-- What the task requires --
Would you return every entry, exactly as it is written?

————

Neurosecretory vesicle
Homo sapiens, Enrichr library Jensen COMPARTMENTS

Set type: proteins located in a subcellular compartment
Resource: http://compartments.jensenlab.org/

Genes (51):
SYNPR KIF1A CHGB GDI2 PNMT PIK3CD P2RY2 CGB8 THOP1 INSM2 KISS1 NPY STXBP1 LNPEP UNC13B PAM VAMP2 NPTX2 CGB7 PENK RNPEP DBH P2RY14 PTPRN2 AVP
A2ABN6 OXT SERPINB6 RPH3A POMC PDYN SLC18A1 CCK AGT SYT3 NSF MAP2 CGB3 TAC3 NPS CRH CHGA CYB561 TGOLN2 SLC17A9 SLC18A2 RAB3D CADPS SYP REST
SYT2
Keratocystic Odontogenic Tumor
Homo sapiens, DisGeNET, all sources

UMLS: C1708604
Class: Neoplastic Process

Score 0.1 to 0.3 (3):
- PTCH1 (patched 1)
- SUFU (SUFU negative regulator of hedgehog signaling)
- PTCH2 (patched 2)

Score below 0.1, mostly text-mined (56):
- TP53 (tumor protein p53)
- BCL2 (BCL2 apoptosis regulator)
- BRAF (B-Raf proto-oncogene, serine/threonine kinase)
- GLI1 (GLI family zinc finger 1)
- HIF1A (hypoxia inducible factor 1 subunit alpha)
- MT-CO2 (mitochondrially encoded cytochrome c oxidase II)
- PTGS2 (prostaglandin-endoperoxide synthase 2)
- WNT1 (Wnt family member 1)
- MTCO2P12 (MT-CO2 pseudogene 12)
- BMP4 (bone morphogenetic protein 4)
- CALB2 (calbindin 2)
- CASP3 (caspase 3)
- RUNX2 (RUNX family transcription factor 2)
- CDK2 (cyclin dependent kinase 2)
- CDKN1A (cyclin dependent kinase inhibitor 1A)
- CDKN2A (cyclin dependent kinase inhibitor 2A)
- CCN2 (cellular communication network factor 2)
- CTNNB1 (catenin beta 1)
- FGF8 (fibroblast growth factor 8)
- FHIT (fragile histidine triad diadenosine triphosphatase)
- GLI2 (GLI family zinc finger 2)
- HSPG2 (heparan sulfate proteoglycan 2)
- IFI27 (interferon alpha inducible protein 27)
- CCN1 (cellular communication network factor 1)
- IL1A (interleukin 1 alpha)
- IL1B (interleukin 1 beta)
- MME (membrane metalloendopeptidase)
- MMP1 (matrix metallopeptidase 1)
- NFATC1 (nuclear factor of activated T cells 1)
- NOTCH1 (notch receptor 1)
- PCNA (proliferating cell nuclear antigen)
- PI3 (peptidase inhibitor 3)
- MAPK10 (mitogen-activated protein kinase 10)
- PSMD9 (proteasome 26S subunit, non-ATPase 9)
- RB1 (RB transcriptional corepressor 1)
- RPE65 (retinoid isomerohydrolase RPE65)
- SOX2 (SRY-box transcription factor 2)
- TEAD4 (TEA domain transcription factor 4)
- UVRAG (UV radiation resistance associated)
- FZD3 (frizzled class receptor 3)
- TP63 (tumor protein p63)
- TCEAL1 (transcription elongation factor A like 1)
- ZNRD2 (zinc ribbon domain containing 2)
- PDPN (podoplanin)
- DCTN6 (dynactin subunit 6)
- HPSE (heparanase)
- CKAP4 (cytoskeleton associated protein 4)
- NSG1 (neuronal vesicle trafficking associated 1)
- TMED7 (transmembrane p24 trafficking protein 7)
- MTDH (metadherin)
- TICAM2 (TIR domain containing adaptor molecule 2)
- MIR15A (microRNA 15a)
- MIR16-1 (microRNA 16-1)
- H3P16 (H3 histone pseudogene 16)
- TMED7-TICAM2 (TMED7-TICAM2 readthrough)
- H3P23 (H3 histone pseudogene 23)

————

-- Solution to the problem --
Neurosecretory vesicle
Homo sapiens, Enrichr library Jensen COMPARTMENTS

Set type: proteins located in a subcellular compartment
Resource: http://compartments.jensenlab.org/

Genes (51):
SYNPR KIF1A CHGB GDI2 PNMT PIK3CD P2RY2 CGB8 THOP1 INSM2 KISS1 NPY STXBP1 LNPEP UNC13B PAM VAMP2 NPTX2 CGB7 PENK RNPEP DBH P2RY14 PTPRN2 AVP
A2ABN6 OXT SERPINB6 RPH3A POMC PDYN SLC18A1 CCK AGT SYT3 NSF MAP2 CGB3 TAC3 NPS CRH CHGA CYB561 TGOLN2 SLC17A9 SLC18A2 RAB3D CADPS SYP REST
SYT2
Keratocystic Odontogenic Tumor
Homo sapiens, DisGeNET, all sources

UMLS: C1708604
Class: Neoplastic Process

Score 0.1 to 0.3 (3):
- PTCH1 (patched 1)
- SUFU (SUFU negative regulator of hedgehog signaling)
- PTCH2 (patched 2)

Score below 0.1, mostly text-mined (56):
- TP53 (tumor protein p53)
- BCL2 (BCL2 apoptosis regulator)
- BRAF (B-Raf proto-oncogene, serine/threonine kinase)
- GLI1 (GLI family zinc finger 1)
- HIF1A (hypoxia inducible factor 1 subunit alpha)
- MT-CO2 (mitochondrially encoded cytochrome c oxidase II)
- PTGS2 (prostaglandin-endoperoxide synthase 2)
- WNT1 (Wnt family member 1)
- MTCO2P12 (MT-CO2 pseudogene 12)
- BMP4 (bone morphogenetic protein 4)
- CALB2 (calbindin 2)
- CASP3 (caspase 3)
- RUNX2 (RUNX family transcription factor 2)
- CDK2 (cyclin dependent kinase 2)
- CDKN1A (cyclin dependent kinase inhibitor 1A)
- CDKN2A (cyclin dependent kinase inhibitor 2A)
- CCN2 (cellular communication network factor 2)
- CTNNB1 (catenin beta 1)
- FGF8 (fibroblast growth factor 8)
- FHIT (fragile histidine triad diadenosine triphosphatase)
- GLI2 (GLI family zinc finger 2)
- HSPG2 (heparan sulfate proteoglycan 2)
- IFI27 (interferon alpha inducible protein 27)
- CCN1 (cellular communication network factor 1)
- IL1A (interleukin 1 alpha)
- IL1B (interleukin 1 beta)
- MME (membrane metalloendopeptidase)
- MMP1 (matrix metallopeptidase 1)
- NFATC1 (nuclear factor of activated T cells 1)
- NOTCH1 (notch receptor 1)
- PCNA (proliferating cell nuclear antigen)
- PI3 (peptidase inhibitor 3)
- MAPK10 (mitogen-activated protein kinase 10)
- PSMD9 (proteasome 26S subunit, non-ATPase 9)
- RB1 (RB transcriptional corepressor 1)
- RPE65 (retinoid isomerohydrolase RPE65)
- SOX2 (SRY-box transcription factor 2)
- TEAD4 (TEA domain transcription factor 4)
- UVRAG (UV radiation resistance associated)
- FZD3 (frizzled class receptor 3)
- TP63 (tumor protein p63)
- TCEAL1 (transcription elongation factor A like 1)
- ZNRD2 (zinc ribbon domain containing 2)
- PDPN (podoplanin)
- DCTN6 (dynactin subunit 6)
- HPSE (heparanase)
- CKAP4 (cytoskeleton associated protein 4)
- NSG1 (neuronal vesicle trafficking associated 1)
- TMED7 (transmembrane p24 trafficking protein 7)
- MTDH (metadherin)
- TICAM2 (TIR domain containing adaptor molecule 2)
- MIR15A (microRNA 15a)
- MIR16-1 (microRNA 16-1)
- H3P16 (H3 histone pseudogene 16)
- TMED7-TICAM2 (TMED7-TICAM2 readthrough)
- H3P23 (H3 histone pseudogene 23)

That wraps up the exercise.